Konservative Behandlung
- Schmerzlinderung: Schmerzmittel (z.B. Ibuprofen, Diclofenac), Muskelrelaxantien.
- Physiotherapie: Gezielte Übungen zur Stärkung der Nackenmuskulatur, Verbesserung der Beweglichkeit und Haltungsschulung. Bei akuten Nackenschmerzen und anderen Beschwerden, die auf ein HWS-Syndrom zurückgeführt werden können, ist es ratsam, die Halswirbelsäule wieder zu mobilisieren und die Schmerzen zu reduzieren, sodass Sie schnell aus einer Schonhaltung herauskommen. Dabei helfen Dehnübungen, Übungen aus der Rückenschule und ein gezieltes Training der Nackenmuskulatur unter ärztlicher oder physiotherapeutischer Aufsicht. Achten Sie darauf, stets mit kontrollierten, langsamen Bewegungen zu trainieren und abrupte Drehungen des Kopfes zu vermeiden. Geeignete Übungen sind hier z. B. isometrische und kräftigende Übungen für den Nackenbereich, bei der die Halswirbelsäule sanft gedehnt, gekräftigt und mobilisiert wird oder Halteübungen wie der Unterarmstütz. Spazierengehen, Rückenschwimmen und Rudern am Kabelzug tragen ebenfalls dazu bei, die Nackenmuskulatur zu trainieren und zu lockern.
- Manuelle Therapie: Zur Lösung von Blockaden und Verspannungen in der HWS.
- Wärme- und Kälteanwendungen: Zur Schmerzlinderung und Muskelentspannung. Obwohl Kälte- und Wärmeanwendung bei verklemmten Nerven individuell unterschiedlich von den Patienten bewertet werden, scheint eine wärmende Behandlung, z.B. durch wärmende Salben, heißem Bad oder Rotlicht einen besseren, heilenden Effekt bei einem eingeklemmten Nerv zu haben. Der Grund liegt wohl darin, dass Wärme die Gefäße weitet und so mehr Blut in die Muskeln strömen lässt, was dann zu einer Lockerung der Muskeln führt. Man vermutet, dass die Hauptursache für eingeklemmte Nerven tatsächlich Muskelverhärtungen im Bereich der Nackenmuskulatur sind, die dann auf einen Nerv in diesem Bereich drücken.

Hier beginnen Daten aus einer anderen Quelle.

A KEGG organism pathway
Organism: Amaranthus tricolor (tampala) (Eukaryotes > Plants > Eudicots > Amaranth family)

[Reaction sequence 1]
1) L-Methionine => S-Adenosyl-L-methionine. Orthophosphate + Diphosphate + S-Adenosyl-L-methionine <=> ATP + L-Methionine + H2O (R00177, EC 2.5.1.6). Catalysed by S-adenosylmethionine synthetase: 130798695, 130800311, 130817830.
2) S-Adenosyl-L-methionine => Nicotianamine. 3 S-Adenosyl-L-methionine <=> 3 5'-Methylthioadenosine + Nicotianamine (R00075, EC 2.5.1.43). Catalysed by nicotianamine synthase: 130796950, 130817861.
3) Nicotianamine => 3''-Deamino-3''-oxonicotianamine. Reaction R07277. No gene of this genome is placed on this step.
4) 3''-Deamino-3''-oxonicotianamine => 2'-Deoxymugineic acid. 2'-Deoxymugineic acid + NAD+ <=> 3''-Deamino-3''-oxonicotianamine + NADH + H+ (R07141, EC 1.1.1.285). Catalysed by 3''-deamino-3''-oxonicotianamine reductase: 130807609. Alternatively: 2'-Deoxymugineic acid + NADP+ <=> 3''-Deamino-3''-oxonicotianamine + NADPH + H+ (R07142, EC 1.1.1.285). Catalysed by 3''-deamino-3''-oxonicotianamine reductase: 130807609.
5) 2'-Deoxymugineic acid => Mugineic acid. Reaction R07185. No gene of this genome is placed on this step.
6) Mugineic acid => 3-Epihydroxymugineic acid. Reaction R07186. No gene of this genome is placed on this step.
7) From the product of step 4: 2'-Deoxymugineic acid => 3-Epihydroxy-2'-deoxymugineic acid. Reaction R07187. No gene of this genome is placed on this step.
8) 3-Epihydroxy-2'-deoxymugineic acid => 3-Epihydroxymugineic acid. Reaction R12826. No gene of this genome is placed on this step.

[Further reactions]
* (S)-2,3-Epoxysqualene <=> beta-Amyrin (R06469, EC 5.4.99.39). Catalysed by beta-amyrin synthase: 130814282, 130814283.
* beta-Amyrin => Oleanolic acid. beta-Amyrin + 3 Oxygen + 3 [Reduced NADPH---hemoprotein reductase] <=> Oleanolic acid + 3 [Oxidized NADPH---hemoprotein reductase] + 4 H2O (R10924, EC 1.14.14.126). Catalysed by beta-amyrin 28-monooxygenase: 130808690, 130798356, 130813309.
* (+)-Pinoresinol => Lariciresinol. Lariciresinol + NADP+ <=> (+)-Pinoresinol + NADPH + H+ (R10225, EC 1.23.1.1). Catalysed by pinoresinol/lariciresinol reductase: 130799740.
* Lariciresinol => Secoisolariciresinol. Secoisolariciresinol + NADP+ <=> Lariciresinol + NADPH + H+ (R10226, EC 1.23.1.2). Catalysed by pinoresinol/lariciresinol reductase: 130799740.
* (-)-Pinoresinol => (-)-Lariciresinol. (-)-Lariciresinol + NADP+ <=> (-)-Pinoresinol + NADPH + H+ (R10227, EC 1.23.1.3). Catalysed by pinoresinol/lariciresinol reductase: 130799740.
* (-)-Lariciresinol => (+)-Secoisolariciresinol. (+)-Secoisolariciresinol + NADP+ <=> (-)-Lariciresinol + NADPH + H+ (R10228, EC 1.23.1.4). Catalysed by pinoresinol/lariciresinol reductase: 130799740.
* cis-beta-D-Glucosyl-2-hydroxycinnamate => cis-2-Hydroxycinnamate. cis-beta-D-Glucosyl-2-hydroxycinnamate + H2O <=> cis-2-Hydroxycinnamate + D-Glucose (R04998, EC 3.2.1.21). Catalysed by beta-glucosidase: 130818071, 130806132, 130823712, 130808155, 130796923, 130797046, 130808879, 130809345, 130797223, 130800334, 130814314, 130817404, 130817405; beta-glucosidase: 130820864, 130797329, 130826749, 130827110, 130827216, 130799987, 130812812; beta-glucosidase: 130807319, 130812639, 130814628.
* Feruloyl-CoA => 6-Hydroxyferuloyl-CoA. Feruloyl-CoA + 2-Oxoglutarate + Oxygen <=> 6-Hydroxyferuloyl-CoA + Succinate + CO2 (R11549, EC 1.14.11.61). Catalysed by feruloyl-CoA 6-hydroxylase / trans-4-coumaroyl-CoA 2-hydroxylase: 130823945, 130815127.
* Scopoletin => Scopolin. UDP-glucose + Scopoletin <=> UDP + Scopolin (R03594, EC 2.4.1.128). Catalysed by scopoletin glucosyltransferase: 130821060.
* p-Coumaroyl-CoA => 2,4-Dihydroxycinnamoyl-CoA. p-Coumaroyl-CoA + 2-Oxoglutarate + Oxygen <=> 2,4-Dihydroxycinnamoyl-CoA + Succinate + CO2 (R12306, EC 1.14.11.62). Catalysed by feruloyl-CoA 6-hydroxylase / trans-4-coumaroyl-CoA 2-hydroxylase: 130823945, 130815127.
* 3-Dehydroshikimate => 3,5-Dehydroshikimate. 3-Dehydroshikimate + NADP+ <=> 3,5-Dehydroshikimate + NADPH + H+ (R12885, EC 1.1.1.25). Catalysed by 3-dehydroquinate dehydratase / shikimate dehydrogenase: 130810525.
* Gallate => 1-O-Galloyl-beta-D-glucose. UDP-glucose + Gallate <=> UDP + 1-O-Galloyl-beta-D-glucose (R03297, EC 2.4.1.136). Catalysed by gallate 1-beta-glucosyltransferase: 130824867.

The pathway described above: Biosynthesis of various plant secondary metabolites - Amaranthus tricolor (tampala)
KEGG pathway atri00999
Class: Metabolism > Biosynthesis of other secondary metabolites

- Ergonomische Anpassung: Anpassung des Arbeitsplatzes und der Körperhaltung, um Fehlbelastungen zu vermeiden.
- Entspannungstechniken: Stressbewältigung durch Entspannungsübungen wie Yoga, Meditation oder progressive Muskelentspannung.
Invasive Behandlung
- Injektionen: Injektion von Schmerzmitteln oder Kortikosteroiden in die betroffenen Bereiche zur Schmerzlinderung und Entzündungshemmung. Vor allem in der Orthopädie werden noch oft Spritzen appliziert, um lokal eine Entzündungshemmung und Schmerzlinderung zu erzielen. Zuvor werden die Einstichstellen sorgfältig desinfiziert und meistens ein Schmerzmittel-Kortisongemisch aufgezogen. Eine Besserung gegeben viele Patienten schon nach einigen Stunden nach der Spritze an. Es kann allerdings sein, dass nach einiger Zeit die Schmerzen wieder zurückkehren.
- Operation: In seltenen Fällen, z.B. bei schwerem Bandscheibenvorfall mit neurologischen Ausfällen, kann eine Operation erforderlich sein, um das Rückenmark oder die Nerven zu entlasten. Die Operation ist in der Regel ein vergleichsweiser kurzer mikrochirurgischer Eingriff. Dabei wird der betroffene Nerv und das Rückenmark von dem Druck befreit, indem der Bandscheibenanteil entfernt wird. Diese Maßnahme zielt darauf ab, die Symptome zu lindern und die Funktion der Nervenstrukturen wiederherzustellen.
Was tut der Halswirbelsäule gut?
- Regelmäßige Übungen zur Kräftigung der Nacken- und Schultermuskulatur.
- Dehnübungen zur Lösung von Verspannungen.
- Wärmeanwendungen zur Linderung von Schmerzen.
- Manuelle Therapien zur Verbesserung der Beweglichkeit.
- Eine rückenfreundliche Lebensweise.